Friday, 23 September 2016

Some remarks about FLUORESCENCE

In standard light microscopy FLUORESCENCE is clearly one of the most challenging methods. It requires a clear understanding of the scientific background as well as a proper microscope setup: there are many options to miss a satisfying image result. As the costs of a traditional Mercury illumination setup (still the most flexible approach) are remarkable, a beginner in FLUORESCENCE should take his time to evaluate the adequate microscope & filter hardware.


Have you ever driven an old car? In this case you are surely familiar with the phenomenon of resonance in a mechanical system. A piece of hardware, potentially able to vibrate with its “own” resonance frequency, is stimulated by an external energy source. The right front fender of your car may start to vibrate and to create noise at exactly 80 mph speed just by driving on the asphalt covering of a highway. To avoid this noise, just drive faster or slower, and you miss the resonance frequency.

A more impressive example of mechanical resonance is the case of a bridge starting to sway with high amplitudes under the influence of a gale. Watch”Gallopin' Gertie” on November 7th, 1940.

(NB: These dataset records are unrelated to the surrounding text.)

MNXR187830: reaction in the MetaNetX namespace

Reaction: ALGINATE + Acetic ester = Acetylated-Alginate
Not balanced or not checked.

The same reaction in each source database:
- ModelSEED rxn48137: Acetic ester + ALGINATE = Acetylated-Alginate
AMPK Regulation of mTORC1 and Autophagy
The Role of Mammalian Target of Rapamycin (mTOR) and Adenosine Monophosphate-Activated Protein Kinase (AMPK) Signaling in Skeletal Muscle Hypertrophy: A Literature Review With Implications for Health and Disease. Alexander Muacevic, et al. Cureus. 2025 Nov 3;17(11). PMC12675965, F5

AMPK serves as a master regulator of cellular energy balance by sensing energy stress and activating catabolic pathways. Under conditions of low energy availability, AMPK promotes autophagy by upregulating TSC2, an upstream inhibitor of mTORC1, and by directly phosphorylating Raptor, a key mTORC1 subunit. Through these mechanisms, AMPK suppresses mTORC1 activity, thereby limiting cell growth and reducing the biosynthesis of proteins, lipids, and nucleotides. This shift conserves energy while maintaining cellular homeostasis. Image credits: Figure created by the author using information from [1,2].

For FLUORESCENCE, specific dyes have been developed to stain specific structures within the specimen: nuclei, microtubules, genes on a chromosome; nearly any component of a cell can be stained selectively. The user has to find the matching excitation frequency (e.g. “speed”) to initiate the resonance of the dye(s) in use. Once found, the resulting resonance of course is not of mechanical/acoustical nature, but a visual effect: All stained structures will emit a defined wavelength (=color). If you miss the excitation frequency, there will be no resonance, no visual effect, in worst case no mage at all. That is why you have to check first the excitation data of your dye (the internet supplies these data abundantly).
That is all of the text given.